"¡Ha dado su última orden, capitán Bligh!"
La 'Bounty' de 'Rebelión a bordo' amarra en el puerto de Barcelona
El mundo no puede ir tan mal si un lunes te puedes escapar del trabajo para ir a acodarte en el puente de la Bounty. Si el día ha sido realmente difícil, tienes incluso la opción de poner cara de Marlon Brando y mascullar al primero que pase, pensando en tu jefe: "You bloody bastard... ¡Ha dado su última orden, capitán Bligh!".
La HMS Bounty, sinónimo de aventura y de motín, está en Barcelona, como lo oyen. No la original, claro, cuyos restos requemados yacen bajo el mar desde 1790 junto a la isla de Pitcairn, su postrer fondeadero, sino la preciosa réplica construida en 1960 -según los planos conservados por el almirantazgo británico- para Mutiny on the Bounty (1962), Rebelión a bordo, la versión protagonizada por Brando (como el amotinado teniente Fletcher) y Trevor Howard (en el papel del cruel capitán William Bligh).
Subir a bordo cuesta cinco euros, tres si te haces pasar por grumete
A medida que uno se aproxima al velero, anclado en el Moll de la Fusta, el corazón se va acelerando. Los tres palos se recortan contra el cielo del atardecer evocando un universo de lances peligrosos, singladuras osadas y mares exóticos (por no hablar de la rotunda Tarita Teriipia, Maimiti en el filme, la amante de Fletcher y que tras la película se casó con Brando -escribió luego Marlon, my love and my torment, memorias de elocuente título- ). Las ventanas del espejo de popa lanzan mil destellos reflejando el agua calma del puerto, en el que cientos de embarcaciones se mecen suavemente masticando su envidia. El nombre Bounty se clava en la retina con grandiosidad de cinemascope y te deja con el alma prístina de sesión doble envuelta en aroma de palomitas de maíz.

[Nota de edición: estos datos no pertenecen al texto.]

Organism: Homo sapiens
Source: Human Phenotype Ontology gene annotations

Genes with this phenotype in their diseases (2):
- NOTCH3 (notch receptor 3): autosomal recessive cerebral arteriopathy with subcortical infarcts and leukoencephalopathy 1 (OMIM:621295, 1/12)
- SPINK5 (serine peptidase inhibitor Kazal type 5): Netherton syndrome (OMIM:256500, 1/1)

Phenotype: Placenta previa
Implantation of the placenta over or near the internal os of the cervix.
Identifier: HP:0430070
Synonyms: Placenta praevia
Parent terms: is a Abnormal placenta morphology
# TRETAZICAR

Organism: Homo sapiens
Source: Probes & Drugs

Targets (6):
- NQO2 (N-ribosyldihydronicotinamide:quinone dehydrogenase 2): inhibitor
- CYP3A4 (cytochrome P450 family 3 subfamily A member 4): biochemical pActivity 4.4
- MAPT (microtubule associated protein tau): biochemical pActivity 5.45
- PMP22 (peripheral myelin protein 22): biochemical pActivity 4.12
- BLM (BLM RecQ like helicase): biochemical pActivity 7.25
- NFSA: biochemical pActivity 6.05
Gene set: 6,7-Dimethyl-2-phenylquinoxaline TTD 00001187
Species: Homo sapiens
Database: Enrichr library DSigDB
Set type: genes related to a drug: targets, kinase assay hits, perturbation signatures and literature links
Resource: http://tanlab.ucdenver.edu/DSigDB/DSigDBv1.0/

Genes (14):
- PDGFRB (platelet derived growth factor receptor beta)
- NR0B1 (nuclear receptor subfamily 0 group B member 1)
- CASP3 (caspase 3)
- NPC1 (NPC intracellular cholesterol transporter 1)
- SENP8 (SUMO peptidase family member, NEDD8 specific)
- FLT3 (fms related receptor tyrosine kinase 3)
- SMN1 (survival of motor neuron 1, telomeric)
- PDGFRA (platelet derived growth factor receptor alpha)
- KDR (kinase insert domain receptor)
- SMN2 (survival of motor neuron 2, centromeric)
- RAB9A (RAB9A, member RAS oncogene family)
- SENP7 (SUMO specific peptidase 7)
- SENP6 (SUMO specific peptidase 6)
- ATAD5 (ATPase family AAA domain containing 5)
# Leishmania donovani disease

Organism: Homo sapiens
Source: DisGeNET, all sources
Class: Disease or Syndrome

Score below 0.1, mostly text-mined (16):
IL4, CD19, GLB1, GLUL, HSPA4, IFNG, IL2, IL2RA, IL10, ISG20, NRAS, SAG, SLC6A3, MON2, FOXP3, MIR30A

UMLS: C0857306
Transcription factor: ZSCAN16 (zinc finger and SCAN domain containing 16)
Species: Homo sapiens
Database: ChEA3 tissue library, endocrine glands
Content: genes co-expressed with the factor in samples of this tissue

Co-expressed genes (300):
S100P AC010132.11 HMGN1P3 RP4-734P14.4 IMPG1 PRSS3P3 IGHV7-81 GAPDHP19 ATP6V1E1P1 EI24P2 ABCC6P2 SMARCE1P6 CTD-2200P10.1 TRAPPC2P3 RP11-107F6.4 PGAM4 RP11-543E8.2 RP11-536C10.1 RPL23AP41 ALG1L15P GSTA7P PRDX2P4 UBBP3 RP11-178D12.2 RPS15AP17
PHB1P4 FDPSP3 FTLP17 RP11-471B18.1 RP11-255B23.1 RP11-569A2.2 CFHR4 MTX1LP AC074117.13 ABCC6P1 HMGN2P36 STRADBP1 NPM1P4 TBCAP1 AC007386.3 RPS23P9 RP11-14K2.1 RPL35AP35 QRSL1P3 PPIAP2 NHP2P1 RP11-430L17.1 CSTA CTB-162E12.1 SMARCE1P1
RP11-1109M24.14 RP11-373E16.1 PGAM1P2 RHEBP1 CHCHD2P7 ATP5MC2P1 ABC13-48559800H2.1 RP11-84O12.2 RP13-383K5.4 FDPSP5 RP11-62J1.3 S100A11P2 HNRNPKP2 GAPDHP63 AC016734.2 ELOBP2 RP11-137N23.1 RP11-415K20.1 TUBB2B AC104532.2 PRR13P2 CAMK1G MUC5AC RP11-81A1.3 MTCO1P45
LRRC37A13P C16orf86 RPL29P28 AC003080.4 RPL32P29 DCLRE1B CTD-2194F4.2 AC021016.7 TGM3 RP11-369G6.2 ARF4P1 AC140076.1 TUBB4BP3 RP11-183G22.1 AC009948.7 TUBB8P9 RPL18P13 RP11-766H1.1 RPL35P1 MIX23P3 RPL7P26 RP11-436J20.1 RP11-296P7.4 RPS10P5 RPL19P21
BCRP1 SLC25A5P3 RP11-327P2.7 HMGN1P35 FOXP3 HSPE1P6 RPL36AP51 RP11-449L13.2 RPL29P14 EEF1A1P34 GSTA12P RP1-292B18.1 RP11-247I13.3 RP11-79L9.2 PEX11G RP11-832N8.1 ANKRD31 RPL3P8 SULT2B1 PINX1 RP11-512M8.5 POMGNT2 GAPDHP23 RPS18P13 SPAG4
FTCD RPL3P3 ZNF222 ABCC11 RBBP4P5 RP13-585F24.1 AC010733.5 CHCHD2P2 RPS10P14 GAPDHP2 RP11-79D8.2 ZNF416 RP11-133N21.7 RP4-575N6.2 OR7E59P RBBP4P4 RPSAP61 RPL5P28 SNRPD2P1 RBBP4P1 TPT1P9 MSRB1 RP11-736N17.11 EEF1A1P1 RP11-630I5.1
SLX9 RGS22 PRDX3P1 GCNA RP11-941H19.2 ATP5MC2P4 LLNLR-285B5.1 RPS2P55 RP11-771F20.1 TMX2-CTNND1 GAPDHP21 RPS15AP1 RPL31P28 CHCHD2P8 GAPDHP61 RP11-115A15.2 EEF1A1P17 AKR1B1P4 ATP5MGP3 RPL5P24 RPL4P1 RMDN3 ATP5F1BP1 RPL23AP58 MYL6P5
DUSP26 CDK20 RPL13P6 SERINC4 GAPDHP64 RP11-346C16.4 RP11-514P8.7 CCDC71 RPL4P5 RP11-92K2.2 CTD-2501B8.5 FAM229B H2AZP1 ECE2 ZNF687 AKR1B1P2 FAM89A RPL21P43 ZNF833P WDR83 RP11-79E3.1 CLEC4GP1 RP3-393P12.1 EEF1DP1 TUFMP1
SSR4P1 NMRK2 FAAP100 PRR13P5 ASB1 RPL5P23 RANP1 ANO7 TOMM22 RAB6C-AS1 CTD-3214H19.4 MAPK7 HSPB1P2 GAPDHP40 RPL18AP16 RPL17P50 CTD-2267D19.4 DHX38 TUBB2BP1 RPS3AP41 MTFP1 TEKT3 RP11-120J4.1 RP11-190C22.1 GAPDHP38
RPL10AP2 RP11-367G18.2 GOT2P3 RPS7P11 FAM174A DDX28 RPLP1P11 C22orf23 RPL13AP3 RP11-24H1.1 RPL5P3 RPS26P13 C7orf25 RPSAP3 RP11-204K16.1 RPL32P9 RPL17P33 MAP1LC3C RP11-329A14.1 BCRP3 AC004556.1 RPL5P29 FTH1P7 ELOVL3 RPS17P5
RPL21P39 NAXD RP11-153M3.1 RP11-264F23.1 FBXL15 MT1A RP11-889L3.4 RPS3AP49 EEF1A1P30 TPI1P2 RP4-706A16.3 RPSAP5 ADCK5 FKBP1C RP11-144L1.8 STX4 PPOX RP1-199J3.5 RPL23AP34 CDH26 PPP1R1C RPL7AP4 XXYAC-YRM2136_A.2 RP11-824M15.3 CRTC2
PANX2 PPIAP13 H3-5 MED27 MMP24 ACOT7 ANAPC7 SUV39H2 AVPI1 RPS3AP26 AQP8 ATP5MF-PTCD1 CMTM3 HSPA8P1 MT1JP RPL7P2 RP11-490H24.5 RP11-391L3.5 PAH RP11-69L16.5 VPS72 RP11-112J1.1 NUDT16 GPR4 STPG4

"¡Permiso para subir a bordo!". Son cinco euros, tres si te haces pasar por grumete. Inenarrable la impresión que produce pisar la cubierta. Dan ganas de zarpar, de fregar, de trepar al palo mayor, de amotinarse a la altura de Torfua, qué se yo. Maisie MacArthur (sic), marinera de cubierta, la única británica de una tripulación de 20 estadounidenses y canadienses, explica que permanecerán amarrados hasta el jueves, que este fin de semana (llegaron el viernes) han tenido 400 visitas y que están en una singladura que sigue la de la Bounty original y que culminará, si todo va bien, en la isla Pitcairn en diciembre de 2008. A la malintencionada pregunta de dónde está el capitán, simplemente sonríe y uno no puede sino imaginarlo achicando agua en un bote rumbo a Timor.

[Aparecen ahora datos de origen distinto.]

High expression (1302):
AHI1, DNAH17, MRC1, OGN, ADA, C17orf67, TMEM236, RGPD1, SHQ1, FAM217B, ZAP70, CD247, RGPD2, MYO7B, STAU2, RCBTB2, CD5, CCNI2, CCR9, HDAC4, CD6, MFHAS1, RB1, TCF7, CD34,
ATP6AP1L, TRDMT1, SCAI, FNBP1, CASP2, ARHGAP19-SLIT1, TTF1, CD3E, PLPBP, PAXIP1, C14orf39, SP2, CD8A, ZNF100, TNRC6C, TBCD, CHI3L2, FXYD2, NSD3, PTP4A2, LZTFL1, CDK6, CHD1, RGPD4, SNRPA,
SMARCE1, CHCHD3, NRF1, UBE2D3, MSL2, SSH2, TCFL5, PDE7A, EZH2, CCDC73, ZNF575, PLK4, ING1, RGPD5, PITPNM2, TSPAN7, INTS12, TTI2, TFDP2, PBRM1, MIER1, SLIT1, GOLGA7, PGS1, SYNRG,
THAP1, RAP1GDS1, CD2, NDUFA7, RGPD3, PABPC1, ZSCAN25, LUC7L2, CHRAC1, DDX5, RALY, TOP1MT, PAXIP1-AS2, PDSS1, KIF15, GTF2E2, MED30, H1-5, ALYREF, ARMC1, RNF168, ZBTB49, HPF1, NOTCH1, H2AC21,
NSD2, RHOT1, XRCC3, MCPH1, SRBD1, NCOA5, CNOT7, RBMXL1, RAD54B, PVRIG, LRR1, TMPO, PAICS, ELOVL5, RBMX, LCK, FOXK2, RFC1, RANBP3, GINS1, RASGRP1, EXOC4, RBM15B, SH3TC1, CD7,
CCAR2, CTCF, PTTG2, TASP1, ZNF714, MTERF3, LIMS2, NEDD8-MDP1, CREB1, ZNF746, ZNF154, LSM6, GRSF1, INTS9, EVL, PCNA, PCIF1, EXOSC9, CHAF1A, NUB1, FBXO25, TRA2B, SMPD3, CSPP1, ZNF443,
CYRIB, CYTH1, PABPC3, H2BC13, GPANK1, MAL, RAD21, TRIM35, STAT5A, RAG1, H2BC10, YTHDC1, HNRNPC, DENND6A, CTBP1, N4BP2, MFAP4, SMARCAD1, FAM76A, STAG2, CEP41, UBE2V2, G3BP2, ERAP1, RAD51D,
GTF2A1, MAD2L2, TRAPPC11, FEN1, KIF3A, LDLRAD4, MPHOSPH9, ZNF22-AS1, NCAPH, HNRNPK, ACTG1, C19orf47, SEMA4D, KHDRBS1, ITK, ZBED3, PLGLB1, CRLF3, SKA3, STAT5B, CFTR, DTL, TGS1, CDCA7, ANKFN1,
GXYLT2, CCDC71, CFAP20, NSMAF, FNBP4, ATXN7L3, MED9, SLBP, CEP135, TOE1, ZNF337, CD96, ZNF22, IAH1, SEC24B, DCP1A, CDKN2D, TOX, IFT56, DHX35, PPP2R5D, LEF1, ZNF775, DHFR2, TYMS,
RAG2, ZNF675, BCL11B, ANAPC10, LETM1, SEPTIN9, TENM1, HP1BP3, NR2C2, STMN1, ANAPC15, NCK1, PTPN2, ERI1, R3HDM1, CPSF4, ZNF18, RMI1, MCM4, MCM6, ADCK2, CEP57, MXD3, GPATCH8, SDAD1,
NUDCD1, RBM12, VDAC3, ZBTB14, RGL4, DHX8, MTDH, ABHD17B, NCOR2, RAD54L, PRG4, PPP2R3B, CENPP, ASPDH, PHF20L1, MED4, NAA38, C22orf15, QRICH1, H4C1, BUD13, RWDD4, NDST3, ATAD5, YEATS4,
IKZF2, CNOT6L, CCSAP, SMC5, SCN3A, CCNA2, CSNK1A1L, LIN54, ELAVL1, COPS4, SRSF2, RFC5, LAT, MND1, CCNE2, AKNA, PEX5L, TBC1D10C, NEIL3, JARID2, H2BC18, ADD1, SRPK2, MCM10, ZGRF1,
WDR1, MED28, H1-3, TEX56P, GIT1, LIG1, ERG, C17orf75, XRN2, NINJ2, CCND3, BORCS7-ASMT, ESCO2, BAZ1A, SH2D1A, DAZAP1, DHX15, PRPF18, LRRCC1, XRCC2, SERHL2, GRB2, ZNF430, ZNF107, CEP85L,
HROB, TMEM131L, ZNF282, LARP7, KLHL8, PPP1R1C, TBC1D31, MCM2, MATR3, HNRNPR, PDE6D, DGKE, FIP1L1, ZNF43, MMAA, CCDC61, SEPTIN6, EPHB6, CENPH, PRKCH, CASC3, DIDO1, ZNF493, MYO1G, CYBC1,
TMEM70, MLX, POLR2K, TRIM28, MAK16, FMC1-LUC7L2, CWC25, NAIP, PHF12, BDH2, MACROH2A1, UTP23, C9orf78, INCENP, PSMB2, LRRC70, KAT6A, TACC3, ZNF512B, CSNK2A1, CDCA2, RNASEH2B, ZNF236, RBM10, MTF2,
EFCAB5, NOP53, ILF2, VCF1, MCM5, KIF18B, SETD1B, POLR2J2, HHIP, STT3B, RIMBP3, ESD, PIGY, PRPF19, APPL1, MCM7, PCM1, ZNF346, FYB1, CASP6, SUZ12, IRF1, ALDH1A2, BRD3, ZNF431,
PSME1, ZNF273, DSCC1, CD99, TAF15, ATAD2, ARFGEF1, KANSL3, ZNF567, CYFIP2, GATAD2B, THRAP3, DNA2, MAPRE2, EIF4E, PAIP2, XPO7, GPRASP1, TTC33, METTL14, CHRNA9, ZNF747, ATF2, C4orf46, MRPL15,
NUP62, SYCP2, ANKRD46, DHFR, H4C5, PIK3R1, USP20, NMT1, FARSA, RRP7A, ELOC, H3C2, CEP128, NKIRAS2, SMARCC1, HELZ, UBE2T, DDHD2, C11orf58, DENND2D, CTC1, SGO1, H4C2, LCT, SP110,
ABCE1, ENOPH1, ZNF737, AFG2A, PDS5A, HADH, RPRD1B, UBR7, ASF1A, NUP98, SYCE2, GNA15, USP25, UBXN2B, NOP14, BIRC5, ELP3, REST, SUMO2, PAQR3, STK26, ZNF445, NUP54, SLA2, HOMER1,
CWF19L1, PLCL1, ADH5, CEP95, POLA2, GPALPP1, USP7, MTMR4, CBLL1, ERAP2, WRN, KCTD18, PINX1, BIN3, ABHD18, MOB1B, ANXA2R, KDM1A, FAM193A, ARL5C, MCMBP, GFRA3, VPS26B, FKBP5, RMND5A,
TRAIP, TOP2A, NEDD1, SP3, BCL7A, ENY2, SRSF3, RBM14, ZNF777, LIG3, COPS3, PXYLP1, ZNF726, AASDH, ZNF212, EEF1D, NONO, H2AC16, SECISBP2, AGK, KIF22, EWSR1, METAP1, NLE1, MRPL57,
ME2, UBE2I, JADE3, PDE6B, PSME3, TAF3, UBE2A, TMEM209, CAMK1D, POLR2B, TTC16, ZNF624, UBE2L6, RBIS, INTS2, CSNK2A3, MYB, KRR1, NANP, TRAF3IP3, CSNK1G2, NAP1L1, MTNAP1, GTF3A, YPEL1,
DCAF7, SLX4IP, KLLN, ASH2L, RRM2, LRRC37B, COX18, DCK, CNOT11, SRSF1, ZBTB24, GGA3, POLG2, POLE2, RBBP4, AMD1, PHF6, OXSR1, GSTCD, CHEK1, RIMBP3C, ITM2A, ACBD7, REXO1, PPP2CA,
RIMBP3B, DBR1, RFK, UBTF, HEMK1, BARD1, HNRNPUL2, FNTA, ZNF101, CEP78, TADA2A, YWHAQ, MACO1, INO80E, NUP58, TAF10, DHX58, UBALD2, ARMC12, COPS5, KMT2E, PRRC1, NUP214, HIRIP3, ZNRF1,
TPGS2, GSDMD, CHRNA3, LIG4, THAP5, RPA1, PTMA, CNOT9, H2AC12, PCMTD1, VPS28, NOL11, WDR33, MED1, DNAJC7, ZNF184, WDHD1, HMGB2, WBP4, TUBB, SOX4, SAXO6, RPIA, MAF1, ZC3H3,
PELI2, ZNF506, XRCC1, THAP9, CNP, NSL1, HSPH1, KIF2A, ARFRP1, R3HCC1, CCNI, C8orf33, CDC42SE2, DDX24, GRAP2, CHAF1B, PCDH10, FABP5, VIRMA, USP37, PSD, FRG1, PLXDC1, NME2, RNF4,
LSM12, POLDIP3, GIMAP2, ADNP2, RUNX1, HNRNPUL1, CLSPN, LBR, SPC25, C21orf58, RBM48, CDK2AP2, INTS10, STAMBPL1, FANCF, L3MBTL3, CD47, PXMP2, GUCY1A1, ILF3, TUBA1B, TOPBP1, NUCB2, CDK2, SSBP2,
VRK3, PEX5, SMC2, BDP1, ADGRF3, PTPN3, RBM33, PARP10, HNRNPD, CTDSPL2, COMMD3-BMI1, GID8, WTAP, GNB1L, HNRNPF, ZNF837, SAP18, NELFE, LIME1, STAT3, H4C3, NCAPG2, SIVA1, RAB4B-EGLN2, ZFP82,
CDCA5, SPC24, MOB1A, ZNF3, LRTM3, ZNF385C, ELOVL4, LIAT1, UQCR11, CMPK2, PARP12, TRIM65, TRAF3IP2, IL9R, TRMT10A, SP1, PARP16, PPP1R8, ZNF766, ASRGL1, SEPHS1, RTRAF, CPSF2, TRMT2B, PCMTD2,
ZNF684, ZNF599, CASKIN2, TEX19, SMN1, ZNF85, NPLOC4, ZNF519, RHOH, SPOP, ABHD10, IFT25, RFXAP, IQCC, AIP, SAYSD1, PGM2L1, CDT1, ARID4B, MRPL30, RRM1, PHF5A, GTF2B, CGGBP1, NXT1,
CMTM2, TAL1, VWCE, RSAD2, TIA1, NCBP3, CENPU, UQCRB, CRY1, ARAP2, CEP76, EBAG9, NEU3, ACSF3, POLR3D, ARMH1, ZFP1, TBC1D10A, FBL, KANSL1, ING2, HMGB1, PTPRCAP, GSTM1, PARP15,
RPAIN, REC8, GMCL1, ITGA4, NOA1, NOAZFP, RHNO1, PSME3IP1, GZMM, PHRF1, CFL1, SMN2, ZNF416, RBFA, CACYBP, CENPK, CNOT8, EPSTI1, CERS6, FBXO38, VRK1, TRRAP, BID, TCF20, LRRC14,
HAUS6, POLA1, ZNF71, SUPT20H, POLB, ZNF451, NDUFAF6, TRAF6, PRR29, ZNF253, CARINH, IDH2, SATB1, NKAPD1, TMEM33, KIF24, GABPB2, PRKCQ, MYPOP, MROH8, H3-3B, ZNF428, DBF4, POLR1H, GMEB2,
COX6C, GCSAM, SRSF6, LSM1, SMARCC2, RORC, CD1D, PUF60, POLR2J3, AP5M1, ZNF277, CARHSP1, RHPN1, SART1, APIP, SMIM24, MYOM2, RETREG1, COPS7B, ZNF665, CAMK4, BLMH, DCAF1, NPAT, CDK5,
CARMIL2, TRAPPC9, TLK1, BPTF, STX18, ZNF689, UBR5, PTBP1, SELL, WAC, WNK1, MAP2K6, MTRFR, GIMAP5, ZNHIT3, FBXL5, SRRT, ZNF671, PPP2R2A, CCP110, AATF, MAX, RFESD, MTA2, NMRAL1,
SEPTIN1, RTL6, RAD18, BMI1, STRADA, SHPRH, C8orf76, GABPA, USP38, GLI4, PPAT, HMGN4, RHBDD1, ORAI1, SRF, CERKL, FANCG, BRF2, PPID, ZNF7, PHF2, MYL4, GSR, ZBED4, SPIDR,
CNOT2, ELP5, ACTR5, MYO18A, CDC6, NDUFAF5, KDM2B, PDXP, DDX50, RBBP8, UBE2R2, OSBPL5, RHOU, NUP85, STXBP5L, SENP1, B3GNT2, GMNN, GUK1, NAT10, NAP1L4, POC1A, HDHD5, MED13L, GIMAP6,
LIPE, TLE5, CPSF6, RPL23A, SF3B4, POLD3, OGFR, PAPOLG, CAPRIN1, SOAT2, NARF, BRAF, DHX30, SUMO1, TSPYL4, PACC1, MIF4GD, SPAST, SARDH, RBM23, GAS7, NAF1, POLR2E, GTF3C3, IL2RG,
RNF44, CAAP1, ZNF347, THYN1, MAEA, GRPEL1, ZC3H8, APBA3, DNAJC9, CKLF-CMTM1, CHCHD6, ASF1B, MZB1, LMNB1, SLAIN1, DRP2, SCD5, PDIK1L, MRPL23, CCDC116, SASS6, MTBP, GINS3, ABRAXAS1, AIF1,
PEX2, RPL22L1, IP6K2, PARD3, PIGX, INTS7, PCNX4, PARP14, NAA15, GNPTAB, SEH1L, RPS6KB1, PIP4K2A, SLC7A6OS, PHF11, VANGL1, ZNF724, AURKB, PCCB, KIAA1143, H2BC17, MLH1, ZNF354C, BRD7, SDE2,
TTI1, CCDC28B, ITGAL, TRIM14, CDK12, DEPDC1B, SLC25A10, YWHAZ, SFXN2, ZC4H2, PPM1A, FAM117B, MAZ, UPRT, YME1L1, DGKA, MRGBP, RPS6, ARHGDIA, ARSG, TRAPPC1, USP49, FAM111A, CDPF1, MAGOH,
KCTD9, BUB1, RSPRY1, EAPP, ZNF845, MAPK1IP1L, KAT2A, ZNF808, GCH1, C19orf48P, ANP32B, TRAF3, MX2, TLX2, ZNF429, PGGHG, KLF12, NKX3-1, TCAIM, ZNF782, TMEM237, SCML2, HNRNPLL, HMGN2, TERF1,
BBOF1, MED12L, ZBTB21, TBC1D1, C9orf40, RFWD3, HNRNPA1, SMARCD1, HNRNPH1, ARID2, ABCD3, MCM3, SLC25A11, C1QTNF3, MBNL3, USP30, ATP8A2, POT1, CHD6, ZNF143, INO80B, YY1, GLOD4, ACLY, CZIB,
PTPRA, ATP6V0A4, NUCLEOLIN, SCAP, RANGRF, HILPDA, SNRPB, UCHL5, ZBTB17, GRAP, PRKACB, XRCC5, ARPP21, STAG3, NELFA, PTGER4, PDAP1, NOLC1, TMEM68, BTBD18, HNRNPA1L2, AEBP1, TRIM24, RGS10, CENPC,
BRCA2, RUFY3, GKAP1, SVOPL, TINF2, DTX3L, HAUS1, C3orf38, PPP4R2, WDR62, SPTAN1, OXR1, GCDH, SUPT4H1, TOP1, ZNF814, FZR1, ZC3H10, SF3A1, KLHL26, DCLRE1C, VAMP5, ZNF230, PRPS2, NFATC3,
HDAC3, CBX1, CIZ1, ZNF91, SRSF7, C12orf43, HDAC7, ZFP14, TERF2, SRD5A3, RASD1, NEXN, ABCG1, TDG, DUS4L, PPM1D, TRA2A, CEP104, CFAP418, SHFL, CEPT1, MAD2L1, ILDR2, SPON2, AKT2,
POLD1, RBL2, USPL1, BRIP1, TCHP, UTP3, MYD88, FAAP24, BNIP1, PLGLB2, CD28, DNAJC14, TMEM39B, FAM133B, CAMKK2, NUDT6, SH3BP5, TDP1, DNAJB6, HNRNPL, RCAN1, SUCLA2, GUCY1B1, VPS13B, FBF1,
CSTF2T, ZNF66, RGCC, STMP1, PLEKHO1, HCFC1, PLCG1, CD38, CR2, VMA22, BCL7B, MAP6D1, PLAAT4, GAK, GNA13, JPT1, SAFB, RORB, ZKSCAN2, FOXN2, PSMF1, NXF1, FAHD2A, SMARCD2, ZNF10,
VAT1, HSF2, POLQ, TSHR, SMNDC1, GTSE1, DDX39A, CHTOP, PDS5B, LDAH, TAF4, DLEU2L, CEP192, RAB9B, KCNRG, NSUN6, NBN, YBX1, GRAMD4, GATAD2A, LRRC40, TLK2, HSPA14, AGAP2, CDC25A,
H2BC7, LSM4, CDC23, SSBP3, ZNF738, ADA2, ING4, TIGD4, N4BP2L1, ATPAF1, TAF2, JADE1, FAAP100, SAAL1, VPS13A, FRS3, RAD54L2, DLGAP5, CCR4, PTPRC, KIF27, COMMD3, NAA16, PSMA6, FRG1BP,
NSMCE4A, QTRT2, CD27, ZC3H18, KATNB1, SLC25A32, MGAT4A, CASP3, MSI2, H2AC17, URM1, TUT4, TATDN2, ZNF382, IL32, EXO5, ZNF763, PIKFYVE, SMARCA5, RASA2, SCAF4, E2F7, CCDC25, AZIN1, XPO6,
ZNF614, HNRNPU, FBXL12, ZNF181, ISY1, DCAF16, OSTF1, TTC7A, HDAC1, PLEKHA2, ENPEP, VTA1, PI4K2B, EHMT1, PRKAB1, INTS8, PA2G4, DBNL, MPP1, H1-10, SF1, MIR3667HG, ANAPC7, H2AX, TMSB15A,
IKBKB, NNAT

El barco está lleno de detalles interesantes: cuatro pequeños cañones (el diablo y O'Brian sabrán si se trata de carronadas), ¡el cofre de las armas! -¡ah, si el condestable Churchill no hubiera sido uno de los amotinados!-, el mascarón -una mujer elegante: la Bounty originalmente, antes de que la comprara la Armada para su misión científica en los mares del Sur, se llamaba Bethia-. En la gran cámara de popa, un tiesto con una planta remite al célebre "árbol del pan" -en realidad es un ficus- y un barrilete en el suelo pone una nota bucanera. "Is not rhum, sadly", apunta Maisie. Las cabinas de los oficiales son tan pequeñas que es difícil imaginar cómo habrán cabido Brando, sus 52 pares de pantalones y su ego. En el entrepuente, han situado una mesa para la venta de merchandising del bergantín (¿quién no cedería a la tentación de comprarse una gorra de la Bounty para navegar en el barco de su cuñado?). Plafones por todas partes ofrecen información sobre el velero: esta Bounty, 412 toneladas de desplazamiento, casco de roble americano, es 1/3 más grande que la auténtica, para meter las cámaras; también se la utilizó para La isla del tesoro, con Charlton Heston, y para Piratas del Caribe 2 y 3...
¿El enjaretado?, ¿the place of punishment? Allí, junto a la rueda del timón, tras el cabestrante. Es el sitio perfecto para acabar, mientras la tarde se incendia con la sangre del crepúsculo y las nubes trazan en el cielo el surco atroz del látigo de nueve colas.